**YOUR TASK**
Below are entries. Reproduce exactly the lines between the line holding "Other members. Genes: ACON004992 (A0A6E8VLH7)" and the line holding "Compounds on the", inclusive, and only those.

[Recorded data]
*** Block opens ***
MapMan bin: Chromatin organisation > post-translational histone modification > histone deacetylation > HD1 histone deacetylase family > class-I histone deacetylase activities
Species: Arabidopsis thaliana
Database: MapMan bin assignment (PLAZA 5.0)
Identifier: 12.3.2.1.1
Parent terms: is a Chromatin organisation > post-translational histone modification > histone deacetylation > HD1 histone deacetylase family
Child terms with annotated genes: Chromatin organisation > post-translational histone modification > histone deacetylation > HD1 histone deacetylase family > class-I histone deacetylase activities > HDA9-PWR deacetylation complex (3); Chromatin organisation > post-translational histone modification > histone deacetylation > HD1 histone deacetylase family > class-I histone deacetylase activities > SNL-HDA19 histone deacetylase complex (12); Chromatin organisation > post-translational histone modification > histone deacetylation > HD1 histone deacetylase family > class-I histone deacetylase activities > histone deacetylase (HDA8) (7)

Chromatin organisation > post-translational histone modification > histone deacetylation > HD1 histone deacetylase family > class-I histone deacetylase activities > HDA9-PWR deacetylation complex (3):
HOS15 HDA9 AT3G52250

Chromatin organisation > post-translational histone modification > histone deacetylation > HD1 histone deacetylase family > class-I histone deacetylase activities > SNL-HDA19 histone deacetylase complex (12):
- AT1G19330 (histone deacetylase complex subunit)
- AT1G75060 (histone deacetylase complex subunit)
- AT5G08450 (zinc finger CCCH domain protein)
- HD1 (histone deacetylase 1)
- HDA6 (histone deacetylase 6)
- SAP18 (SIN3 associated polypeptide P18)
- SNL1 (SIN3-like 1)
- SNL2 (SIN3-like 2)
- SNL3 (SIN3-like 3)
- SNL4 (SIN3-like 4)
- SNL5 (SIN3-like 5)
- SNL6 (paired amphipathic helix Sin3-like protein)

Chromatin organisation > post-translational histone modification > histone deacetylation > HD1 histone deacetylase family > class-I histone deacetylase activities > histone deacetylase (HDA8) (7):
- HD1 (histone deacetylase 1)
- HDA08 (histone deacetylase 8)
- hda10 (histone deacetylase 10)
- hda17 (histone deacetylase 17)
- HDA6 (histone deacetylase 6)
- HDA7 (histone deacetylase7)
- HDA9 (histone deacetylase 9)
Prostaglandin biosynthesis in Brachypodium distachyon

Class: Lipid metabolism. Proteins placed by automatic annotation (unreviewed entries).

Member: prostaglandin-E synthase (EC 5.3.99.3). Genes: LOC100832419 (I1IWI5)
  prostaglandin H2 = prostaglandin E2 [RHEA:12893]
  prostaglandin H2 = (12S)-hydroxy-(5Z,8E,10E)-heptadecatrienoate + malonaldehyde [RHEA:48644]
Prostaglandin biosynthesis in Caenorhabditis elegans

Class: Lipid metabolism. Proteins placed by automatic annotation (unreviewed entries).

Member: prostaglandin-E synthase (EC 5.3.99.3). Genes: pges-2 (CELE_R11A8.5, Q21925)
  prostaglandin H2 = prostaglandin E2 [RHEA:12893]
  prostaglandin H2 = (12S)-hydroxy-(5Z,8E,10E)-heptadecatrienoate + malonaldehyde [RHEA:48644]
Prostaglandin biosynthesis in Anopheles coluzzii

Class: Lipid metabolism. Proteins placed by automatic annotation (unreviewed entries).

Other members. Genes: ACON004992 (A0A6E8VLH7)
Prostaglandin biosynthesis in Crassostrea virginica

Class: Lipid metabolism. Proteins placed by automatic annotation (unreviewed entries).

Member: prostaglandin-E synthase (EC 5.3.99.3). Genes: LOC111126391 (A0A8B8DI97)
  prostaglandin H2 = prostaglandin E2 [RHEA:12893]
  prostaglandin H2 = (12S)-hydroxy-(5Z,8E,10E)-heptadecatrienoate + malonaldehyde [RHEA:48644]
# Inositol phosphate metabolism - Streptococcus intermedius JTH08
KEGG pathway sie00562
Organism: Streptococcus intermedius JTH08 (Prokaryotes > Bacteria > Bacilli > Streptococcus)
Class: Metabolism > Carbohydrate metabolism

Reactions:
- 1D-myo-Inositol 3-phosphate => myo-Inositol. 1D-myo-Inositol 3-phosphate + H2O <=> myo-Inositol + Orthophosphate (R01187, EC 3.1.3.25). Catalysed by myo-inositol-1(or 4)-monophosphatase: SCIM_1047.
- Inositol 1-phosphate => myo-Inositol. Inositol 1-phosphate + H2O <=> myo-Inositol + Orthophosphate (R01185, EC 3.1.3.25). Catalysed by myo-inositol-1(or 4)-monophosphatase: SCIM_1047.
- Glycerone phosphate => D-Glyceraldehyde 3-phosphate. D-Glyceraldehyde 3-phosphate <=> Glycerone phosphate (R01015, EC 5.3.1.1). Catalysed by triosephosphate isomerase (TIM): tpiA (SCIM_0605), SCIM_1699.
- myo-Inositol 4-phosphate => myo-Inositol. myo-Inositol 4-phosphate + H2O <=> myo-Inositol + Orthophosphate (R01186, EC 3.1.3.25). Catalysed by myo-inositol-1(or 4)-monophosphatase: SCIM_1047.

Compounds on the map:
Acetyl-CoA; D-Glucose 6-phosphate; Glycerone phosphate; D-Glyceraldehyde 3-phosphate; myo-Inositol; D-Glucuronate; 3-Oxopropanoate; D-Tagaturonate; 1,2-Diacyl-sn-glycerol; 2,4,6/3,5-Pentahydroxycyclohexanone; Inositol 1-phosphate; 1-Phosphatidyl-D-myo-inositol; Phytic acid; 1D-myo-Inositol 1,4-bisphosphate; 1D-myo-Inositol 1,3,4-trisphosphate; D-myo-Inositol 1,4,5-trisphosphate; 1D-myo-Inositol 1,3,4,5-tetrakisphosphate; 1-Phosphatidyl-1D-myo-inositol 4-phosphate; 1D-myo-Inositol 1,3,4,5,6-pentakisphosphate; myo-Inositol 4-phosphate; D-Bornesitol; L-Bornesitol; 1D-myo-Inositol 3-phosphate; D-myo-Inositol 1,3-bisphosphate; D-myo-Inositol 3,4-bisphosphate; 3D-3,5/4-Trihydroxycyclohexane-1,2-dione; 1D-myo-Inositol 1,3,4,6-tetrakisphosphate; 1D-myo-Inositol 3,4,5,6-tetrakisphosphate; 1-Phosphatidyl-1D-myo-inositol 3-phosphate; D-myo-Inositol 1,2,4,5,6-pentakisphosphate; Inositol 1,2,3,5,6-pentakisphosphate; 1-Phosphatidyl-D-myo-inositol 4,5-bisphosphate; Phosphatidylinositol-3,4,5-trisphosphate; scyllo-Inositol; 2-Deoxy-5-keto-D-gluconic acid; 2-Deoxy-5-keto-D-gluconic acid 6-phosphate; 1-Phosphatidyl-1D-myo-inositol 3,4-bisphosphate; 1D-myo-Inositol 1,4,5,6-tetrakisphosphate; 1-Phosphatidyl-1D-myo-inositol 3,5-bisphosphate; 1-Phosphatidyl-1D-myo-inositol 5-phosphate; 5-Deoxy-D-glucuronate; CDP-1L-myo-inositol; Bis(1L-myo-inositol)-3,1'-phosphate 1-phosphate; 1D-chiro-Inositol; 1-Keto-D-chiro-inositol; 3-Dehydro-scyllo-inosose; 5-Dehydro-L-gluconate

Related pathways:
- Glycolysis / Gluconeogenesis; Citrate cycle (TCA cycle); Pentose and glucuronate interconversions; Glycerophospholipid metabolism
*** Block closes ***
**WORKED SOLUTION**
Other members. Genes: ACON004992 (A0A6E8VLH7)
Prostaglandin biosynthesis in Crassostrea virginica

Class: Lipid metabolism. Proteins placed by automatic annotation (unreviewed entries).

Member: prostaglandin-E synthase (EC 5.3.99.3). Genes: LOC111126391 (A0A8B8DI97)
  prostaglandin H2 = prostaglandin E2 [RHEA:12893]
  prostaglandin H2 = (12S)-hydroxy-(5Z,8E,10E)-heptadecatrienoate + malonaldehyde [RHEA:48644]
# Inositol phosphate metabolism - Streptococcus intermedius JTH08
KEGG pathway sie00562
Organism: Streptococcus intermedius JTH08 (Prokaryotes > Bacteria > Bacilli > Streptococcus)
Class: Metabolism > Carbohydrate metabolism

Reactions:
- 1D-myo-Inositol 3-phosphate => myo-Inositol. 1D-myo-Inositol 3-phosphate + H2O <=> myo-Inositol + Orthophosphate (R01187, EC 3.1.3.25). Catalysed by myo-inositol-1(or 4)-monophosphatase: SCIM_1047.
- Inositol 1-phosphate => myo-Inositol. Inositol 1-phosphate + H2O <=> myo-Inositol + Orthophosphate (R01185, EC 3.1.3.25). Catalysed by myo-inositol-1(or 4)-monophosphatase: SCIM_1047.
- Glycerone phosphate => D-Glyceraldehyde 3-phosphate. D-Glyceraldehyde 3-phosphate <=> Glycerone phosphate (R01015, EC 5.3.1.1). Catalysed by triosephosphate isomerase (TIM): tpiA (SCIM_0605), SCIM_1699.
- myo-Inositol 4-phosphate => myo-Inositol. myo-Inositol 4-phosphate + H2O <=> myo-Inositol + Orthophosphate (R01186, EC 3.1.3.25). Catalysed by myo-inositol-1(or 4)-monophosphatase: SCIM_1047.

Compounds on the map:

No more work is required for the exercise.